When you output the entries, begin with the first line and end with the line containing "MGDG(18:1(9Z)/18:2(9Z,12Z)) [chloroplastMembrane] =>", keeping each line exactly as it is.

* _Material for this task_
____________________

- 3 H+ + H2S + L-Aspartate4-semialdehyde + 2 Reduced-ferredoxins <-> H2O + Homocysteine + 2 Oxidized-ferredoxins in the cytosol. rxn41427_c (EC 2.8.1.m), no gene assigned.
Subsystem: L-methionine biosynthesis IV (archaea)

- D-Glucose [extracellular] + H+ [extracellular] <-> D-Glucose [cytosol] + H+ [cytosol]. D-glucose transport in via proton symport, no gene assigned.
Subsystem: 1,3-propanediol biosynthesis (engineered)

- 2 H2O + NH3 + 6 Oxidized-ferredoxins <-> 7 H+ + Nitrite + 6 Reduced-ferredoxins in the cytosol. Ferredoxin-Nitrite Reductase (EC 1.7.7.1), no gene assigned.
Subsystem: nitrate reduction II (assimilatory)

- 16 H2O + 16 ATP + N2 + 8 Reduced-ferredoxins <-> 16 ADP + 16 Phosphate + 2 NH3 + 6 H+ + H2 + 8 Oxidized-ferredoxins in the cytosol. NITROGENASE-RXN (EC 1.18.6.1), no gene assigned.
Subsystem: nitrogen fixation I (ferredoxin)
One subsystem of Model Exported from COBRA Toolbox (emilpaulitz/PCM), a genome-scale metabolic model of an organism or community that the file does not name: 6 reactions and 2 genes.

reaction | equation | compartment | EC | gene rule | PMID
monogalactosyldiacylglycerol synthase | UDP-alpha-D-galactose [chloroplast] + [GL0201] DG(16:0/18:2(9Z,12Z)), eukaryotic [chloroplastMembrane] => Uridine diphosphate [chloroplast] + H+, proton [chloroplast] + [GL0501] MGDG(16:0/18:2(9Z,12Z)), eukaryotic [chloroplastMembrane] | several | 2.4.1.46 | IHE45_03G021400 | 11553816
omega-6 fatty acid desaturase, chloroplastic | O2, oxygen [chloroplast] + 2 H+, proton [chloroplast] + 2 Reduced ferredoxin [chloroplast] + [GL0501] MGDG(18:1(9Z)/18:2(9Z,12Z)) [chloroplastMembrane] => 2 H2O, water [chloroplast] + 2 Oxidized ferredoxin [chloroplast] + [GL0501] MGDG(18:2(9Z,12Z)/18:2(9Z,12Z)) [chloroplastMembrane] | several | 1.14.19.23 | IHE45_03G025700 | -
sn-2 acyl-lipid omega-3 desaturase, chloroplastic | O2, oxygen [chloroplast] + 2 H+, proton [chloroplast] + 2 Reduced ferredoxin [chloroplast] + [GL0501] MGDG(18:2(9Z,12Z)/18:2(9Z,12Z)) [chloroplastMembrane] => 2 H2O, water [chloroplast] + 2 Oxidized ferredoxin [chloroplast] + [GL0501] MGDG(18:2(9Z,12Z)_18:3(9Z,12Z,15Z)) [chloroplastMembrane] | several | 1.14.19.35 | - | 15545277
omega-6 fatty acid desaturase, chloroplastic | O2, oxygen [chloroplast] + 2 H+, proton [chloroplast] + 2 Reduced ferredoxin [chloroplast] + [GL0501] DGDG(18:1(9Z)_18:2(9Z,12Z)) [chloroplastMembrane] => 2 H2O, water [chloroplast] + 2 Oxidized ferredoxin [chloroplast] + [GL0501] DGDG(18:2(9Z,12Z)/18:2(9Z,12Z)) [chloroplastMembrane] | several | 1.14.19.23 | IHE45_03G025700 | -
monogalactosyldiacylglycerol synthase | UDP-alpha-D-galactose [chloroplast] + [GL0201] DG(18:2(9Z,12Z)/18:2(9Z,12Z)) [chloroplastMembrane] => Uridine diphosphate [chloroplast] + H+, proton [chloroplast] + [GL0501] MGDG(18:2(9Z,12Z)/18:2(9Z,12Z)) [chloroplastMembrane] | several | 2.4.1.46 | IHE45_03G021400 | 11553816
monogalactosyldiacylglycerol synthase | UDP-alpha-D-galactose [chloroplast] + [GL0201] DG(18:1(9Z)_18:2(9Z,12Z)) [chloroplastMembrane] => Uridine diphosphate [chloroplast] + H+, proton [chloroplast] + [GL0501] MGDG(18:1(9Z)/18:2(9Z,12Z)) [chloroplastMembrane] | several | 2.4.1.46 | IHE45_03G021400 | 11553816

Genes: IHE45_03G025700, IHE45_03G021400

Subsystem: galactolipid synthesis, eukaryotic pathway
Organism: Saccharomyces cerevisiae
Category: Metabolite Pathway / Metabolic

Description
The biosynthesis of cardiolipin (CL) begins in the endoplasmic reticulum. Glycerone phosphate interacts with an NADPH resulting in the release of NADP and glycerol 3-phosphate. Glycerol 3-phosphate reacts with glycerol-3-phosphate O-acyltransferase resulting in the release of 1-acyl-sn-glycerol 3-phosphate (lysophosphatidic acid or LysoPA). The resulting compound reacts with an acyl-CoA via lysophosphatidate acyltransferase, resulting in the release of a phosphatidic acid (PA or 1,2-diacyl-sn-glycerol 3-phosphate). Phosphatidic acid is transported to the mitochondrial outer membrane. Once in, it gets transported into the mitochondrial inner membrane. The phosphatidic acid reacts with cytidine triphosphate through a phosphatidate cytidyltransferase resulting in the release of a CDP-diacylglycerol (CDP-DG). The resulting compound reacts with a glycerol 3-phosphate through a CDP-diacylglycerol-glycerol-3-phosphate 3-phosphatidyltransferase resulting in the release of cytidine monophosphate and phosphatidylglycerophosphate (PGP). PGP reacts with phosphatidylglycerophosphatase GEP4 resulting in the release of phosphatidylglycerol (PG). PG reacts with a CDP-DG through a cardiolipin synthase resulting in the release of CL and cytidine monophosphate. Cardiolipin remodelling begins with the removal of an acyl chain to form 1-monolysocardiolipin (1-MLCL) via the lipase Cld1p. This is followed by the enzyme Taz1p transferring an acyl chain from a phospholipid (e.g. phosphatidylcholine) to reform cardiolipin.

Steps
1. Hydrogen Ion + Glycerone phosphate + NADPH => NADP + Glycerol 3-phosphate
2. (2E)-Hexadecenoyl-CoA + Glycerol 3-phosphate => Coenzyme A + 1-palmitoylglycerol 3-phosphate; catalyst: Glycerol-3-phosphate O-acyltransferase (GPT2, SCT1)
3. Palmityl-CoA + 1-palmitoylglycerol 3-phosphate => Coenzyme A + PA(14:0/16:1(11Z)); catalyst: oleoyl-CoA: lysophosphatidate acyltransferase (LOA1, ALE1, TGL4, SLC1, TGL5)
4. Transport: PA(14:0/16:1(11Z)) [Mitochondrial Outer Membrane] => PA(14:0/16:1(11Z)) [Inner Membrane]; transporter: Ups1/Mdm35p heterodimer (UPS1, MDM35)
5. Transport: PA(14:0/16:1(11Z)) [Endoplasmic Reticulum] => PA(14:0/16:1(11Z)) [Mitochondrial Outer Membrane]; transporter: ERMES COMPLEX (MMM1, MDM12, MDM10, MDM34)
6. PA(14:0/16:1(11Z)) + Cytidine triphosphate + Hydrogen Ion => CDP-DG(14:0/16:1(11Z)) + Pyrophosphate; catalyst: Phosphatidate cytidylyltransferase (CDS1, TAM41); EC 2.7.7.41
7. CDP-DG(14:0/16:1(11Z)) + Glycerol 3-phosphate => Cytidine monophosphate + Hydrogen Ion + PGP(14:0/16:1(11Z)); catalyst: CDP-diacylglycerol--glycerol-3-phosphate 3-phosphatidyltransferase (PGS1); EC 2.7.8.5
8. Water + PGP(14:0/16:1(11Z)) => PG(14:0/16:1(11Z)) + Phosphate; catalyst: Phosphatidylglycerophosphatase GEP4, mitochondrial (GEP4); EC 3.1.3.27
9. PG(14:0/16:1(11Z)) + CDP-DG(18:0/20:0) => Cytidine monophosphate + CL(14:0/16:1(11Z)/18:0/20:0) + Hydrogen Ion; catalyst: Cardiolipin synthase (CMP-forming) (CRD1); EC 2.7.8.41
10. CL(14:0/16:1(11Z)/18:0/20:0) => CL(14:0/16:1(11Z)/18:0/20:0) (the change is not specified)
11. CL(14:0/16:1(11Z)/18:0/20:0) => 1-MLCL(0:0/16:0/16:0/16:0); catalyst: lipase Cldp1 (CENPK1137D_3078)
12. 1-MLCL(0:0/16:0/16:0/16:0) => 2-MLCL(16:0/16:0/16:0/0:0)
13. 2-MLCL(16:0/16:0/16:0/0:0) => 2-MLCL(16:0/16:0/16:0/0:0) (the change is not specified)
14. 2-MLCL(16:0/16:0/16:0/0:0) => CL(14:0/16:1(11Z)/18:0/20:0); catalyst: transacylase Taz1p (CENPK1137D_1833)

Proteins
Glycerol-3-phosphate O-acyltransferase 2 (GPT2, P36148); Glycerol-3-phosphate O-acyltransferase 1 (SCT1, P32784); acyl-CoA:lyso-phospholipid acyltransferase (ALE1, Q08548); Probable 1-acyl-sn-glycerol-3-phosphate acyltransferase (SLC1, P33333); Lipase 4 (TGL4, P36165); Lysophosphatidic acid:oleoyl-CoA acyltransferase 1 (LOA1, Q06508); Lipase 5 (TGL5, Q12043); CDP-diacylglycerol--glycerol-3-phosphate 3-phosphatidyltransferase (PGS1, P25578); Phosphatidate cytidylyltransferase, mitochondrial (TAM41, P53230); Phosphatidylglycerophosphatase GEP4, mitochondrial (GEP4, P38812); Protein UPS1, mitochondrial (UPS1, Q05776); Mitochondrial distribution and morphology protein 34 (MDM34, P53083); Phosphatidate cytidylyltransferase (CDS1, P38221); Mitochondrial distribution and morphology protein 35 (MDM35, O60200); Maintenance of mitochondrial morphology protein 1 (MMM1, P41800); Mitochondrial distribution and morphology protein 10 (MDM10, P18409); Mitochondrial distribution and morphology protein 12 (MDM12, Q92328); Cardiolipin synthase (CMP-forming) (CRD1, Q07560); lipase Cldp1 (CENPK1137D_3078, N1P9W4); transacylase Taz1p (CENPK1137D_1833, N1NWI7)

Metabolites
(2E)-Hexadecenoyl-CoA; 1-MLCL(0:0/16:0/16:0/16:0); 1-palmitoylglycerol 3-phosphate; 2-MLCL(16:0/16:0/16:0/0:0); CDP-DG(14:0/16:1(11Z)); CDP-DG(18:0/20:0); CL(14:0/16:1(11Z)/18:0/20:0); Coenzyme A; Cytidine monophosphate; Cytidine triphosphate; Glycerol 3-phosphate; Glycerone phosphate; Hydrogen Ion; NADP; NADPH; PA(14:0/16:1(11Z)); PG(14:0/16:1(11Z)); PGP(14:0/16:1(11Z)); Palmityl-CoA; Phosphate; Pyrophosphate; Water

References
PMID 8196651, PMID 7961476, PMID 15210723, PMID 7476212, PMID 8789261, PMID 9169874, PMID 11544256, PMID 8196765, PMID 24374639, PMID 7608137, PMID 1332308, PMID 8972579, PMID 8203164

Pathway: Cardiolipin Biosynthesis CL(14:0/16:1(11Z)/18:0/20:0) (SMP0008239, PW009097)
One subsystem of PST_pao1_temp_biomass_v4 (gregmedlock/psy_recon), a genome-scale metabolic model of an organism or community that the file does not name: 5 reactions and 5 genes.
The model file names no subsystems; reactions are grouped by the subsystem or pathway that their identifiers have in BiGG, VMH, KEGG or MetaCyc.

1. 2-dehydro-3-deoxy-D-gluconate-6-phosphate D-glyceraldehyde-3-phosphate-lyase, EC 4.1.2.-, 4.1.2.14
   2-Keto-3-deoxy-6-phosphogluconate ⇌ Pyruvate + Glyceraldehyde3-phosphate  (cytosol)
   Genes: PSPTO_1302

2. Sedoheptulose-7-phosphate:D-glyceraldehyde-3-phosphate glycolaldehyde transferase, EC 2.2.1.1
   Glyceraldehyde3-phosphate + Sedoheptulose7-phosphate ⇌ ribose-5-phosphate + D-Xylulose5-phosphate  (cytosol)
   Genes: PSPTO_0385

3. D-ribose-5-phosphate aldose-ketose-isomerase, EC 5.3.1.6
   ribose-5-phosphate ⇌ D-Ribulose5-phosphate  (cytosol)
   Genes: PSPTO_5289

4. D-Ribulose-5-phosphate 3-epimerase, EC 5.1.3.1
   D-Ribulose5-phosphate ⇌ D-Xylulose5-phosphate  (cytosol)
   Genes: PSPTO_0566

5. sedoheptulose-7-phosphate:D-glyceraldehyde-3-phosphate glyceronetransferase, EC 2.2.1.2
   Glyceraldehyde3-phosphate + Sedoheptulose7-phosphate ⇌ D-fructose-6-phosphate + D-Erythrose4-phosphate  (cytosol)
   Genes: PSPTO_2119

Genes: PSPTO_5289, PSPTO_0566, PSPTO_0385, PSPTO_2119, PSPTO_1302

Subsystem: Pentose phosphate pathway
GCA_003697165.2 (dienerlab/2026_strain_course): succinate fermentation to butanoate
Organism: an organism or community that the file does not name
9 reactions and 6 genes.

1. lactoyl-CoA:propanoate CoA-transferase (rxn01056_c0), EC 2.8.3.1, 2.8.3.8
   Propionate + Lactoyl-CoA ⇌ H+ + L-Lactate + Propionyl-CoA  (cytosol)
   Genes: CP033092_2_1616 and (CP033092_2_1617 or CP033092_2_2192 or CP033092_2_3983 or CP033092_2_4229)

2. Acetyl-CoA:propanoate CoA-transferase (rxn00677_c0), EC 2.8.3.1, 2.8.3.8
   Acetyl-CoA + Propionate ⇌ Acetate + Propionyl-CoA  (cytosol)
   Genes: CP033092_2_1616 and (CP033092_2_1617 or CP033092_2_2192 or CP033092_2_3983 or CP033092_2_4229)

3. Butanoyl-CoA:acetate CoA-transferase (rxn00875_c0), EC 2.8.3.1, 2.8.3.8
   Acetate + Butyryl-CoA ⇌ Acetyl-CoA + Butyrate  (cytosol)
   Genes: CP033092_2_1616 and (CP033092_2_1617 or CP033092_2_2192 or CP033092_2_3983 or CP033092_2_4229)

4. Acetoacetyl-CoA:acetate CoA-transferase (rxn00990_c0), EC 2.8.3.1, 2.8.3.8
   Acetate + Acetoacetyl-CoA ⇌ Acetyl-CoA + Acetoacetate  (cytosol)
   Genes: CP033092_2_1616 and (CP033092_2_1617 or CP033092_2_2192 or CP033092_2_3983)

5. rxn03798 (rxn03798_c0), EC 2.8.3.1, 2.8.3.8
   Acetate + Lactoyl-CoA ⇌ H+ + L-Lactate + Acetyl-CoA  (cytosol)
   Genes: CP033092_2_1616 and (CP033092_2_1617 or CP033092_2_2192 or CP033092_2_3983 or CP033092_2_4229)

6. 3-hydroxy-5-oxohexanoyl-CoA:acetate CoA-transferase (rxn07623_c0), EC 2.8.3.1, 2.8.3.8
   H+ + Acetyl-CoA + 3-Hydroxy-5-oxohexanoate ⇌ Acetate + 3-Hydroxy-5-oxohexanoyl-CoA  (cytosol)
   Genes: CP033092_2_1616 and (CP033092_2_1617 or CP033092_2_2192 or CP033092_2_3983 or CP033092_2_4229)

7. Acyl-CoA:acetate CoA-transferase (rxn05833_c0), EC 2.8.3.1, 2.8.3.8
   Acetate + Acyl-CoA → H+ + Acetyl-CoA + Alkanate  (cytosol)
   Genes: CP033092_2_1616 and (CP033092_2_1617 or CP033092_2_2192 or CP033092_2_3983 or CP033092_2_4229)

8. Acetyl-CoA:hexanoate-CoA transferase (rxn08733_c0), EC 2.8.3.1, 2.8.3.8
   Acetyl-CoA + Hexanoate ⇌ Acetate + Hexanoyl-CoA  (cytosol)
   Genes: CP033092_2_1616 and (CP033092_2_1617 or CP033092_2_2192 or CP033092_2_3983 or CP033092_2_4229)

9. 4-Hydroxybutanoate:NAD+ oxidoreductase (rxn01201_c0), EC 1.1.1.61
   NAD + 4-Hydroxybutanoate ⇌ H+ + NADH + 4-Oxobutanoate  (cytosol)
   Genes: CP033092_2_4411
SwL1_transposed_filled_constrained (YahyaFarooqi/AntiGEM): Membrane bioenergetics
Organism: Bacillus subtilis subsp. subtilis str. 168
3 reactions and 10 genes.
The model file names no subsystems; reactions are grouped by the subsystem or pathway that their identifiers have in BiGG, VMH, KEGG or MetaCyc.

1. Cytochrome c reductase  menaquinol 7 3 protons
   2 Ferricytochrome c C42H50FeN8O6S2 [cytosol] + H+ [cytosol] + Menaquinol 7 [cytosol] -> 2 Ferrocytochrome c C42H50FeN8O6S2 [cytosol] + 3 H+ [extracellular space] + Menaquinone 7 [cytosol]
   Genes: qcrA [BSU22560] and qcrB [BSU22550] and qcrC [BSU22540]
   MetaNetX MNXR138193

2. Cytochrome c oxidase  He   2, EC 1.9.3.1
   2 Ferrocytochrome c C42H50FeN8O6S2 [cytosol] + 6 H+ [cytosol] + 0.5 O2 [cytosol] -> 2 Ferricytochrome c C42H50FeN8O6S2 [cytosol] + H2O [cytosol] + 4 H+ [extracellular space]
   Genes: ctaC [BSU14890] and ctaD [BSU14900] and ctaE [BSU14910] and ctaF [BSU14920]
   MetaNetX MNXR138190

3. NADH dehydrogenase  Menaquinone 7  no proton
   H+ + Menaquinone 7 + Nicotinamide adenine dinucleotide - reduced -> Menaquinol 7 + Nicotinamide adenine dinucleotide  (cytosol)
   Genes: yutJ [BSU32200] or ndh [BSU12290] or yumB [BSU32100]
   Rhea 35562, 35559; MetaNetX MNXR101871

____________________

* _Output of the exercise_
- 3 H+ + H2S + L-Aspartate4-semialdehyde + 2 Reduced-ferredoxins <-> H2O + Homocysteine + 2 Oxidized-ferredoxins in the cytosol. rxn41427_c (EC 2.8.1.m), no gene assigned.
Subsystem: L-methionine biosynthesis IV (archaea)

- D-Glucose [extracellular] + H+ [extracellular] <-> D-Glucose [cytosol] + H+ [cytosol]. D-glucose transport in via proton symport, no gene assigned.
Subsystem: 1,3-propanediol biosynthesis (engineered)

- 2 H2O + NH3 + 6 Oxidized-ferredoxins <-> 7 H+ + Nitrite + 6 Reduced-ferredoxins in the cytosol. Ferredoxin-Nitrite Reductase (EC 1.7.7.1), no gene assigned.
Subsystem: nitrate reduction II (assimilatory)

- 16 H2O + 16 ATP + N2 + 8 Reduced-ferredoxins <-> 16 ADP + 16 Phosphate + 2 NH3 + 6 H+ + H2 + 8 Oxidized-ferredoxins in the cytosol. NITROGENASE-RXN (EC 1.18.6.1), no gene assigned.
Subsystem: nitrogen fixation I (ferredoxin)
One subsystem of Model Exported from COBRA Toolbox (emilpaulitz/PCM), a genome-scale metabolic model of an organism or community that the file does not name: 6 reactions and 2 genes.

reaction | equation | compartment | EC | gene rule | PMID
monogalactosyldiacylglycerol synthase | UDP-alpha-D-galactose [chloroplast] + [GL0201] DG(16:0/18:2(9Z,12Z)), eukaryotic [chloroplastMembrane] => Uridine diphosphate [chloroplast] + H+, proton [chloroplast] + [GL0501] MGDG(16:0/18:2(9Z,12Z)), eukaryotic [chloroplastMembrane] | several | 2.4.1.46 | IHE45_03G021400 | 11553816
omega-6 fatty acid desaturase, chloroplastic | O2, oxygen [chloroplast] + 2 H+, proton [chloroplast] + 2 Reduced ferredoxin [chloroplast] + [GL0501] MGDG(18:1(9Z)/18:2(9Z,12Z)) [chloroplastMembrane] => 2 H2O, water [chloroplast] + 2 Oxidized ferredoxin [chloroplast] + [GL0501] MGDG(18:2(9Z,12Z)/18:2(9Z,12Z)) [chloroplastMembrane] | several | 1.14.19.23 | IHE45_03G025700 | -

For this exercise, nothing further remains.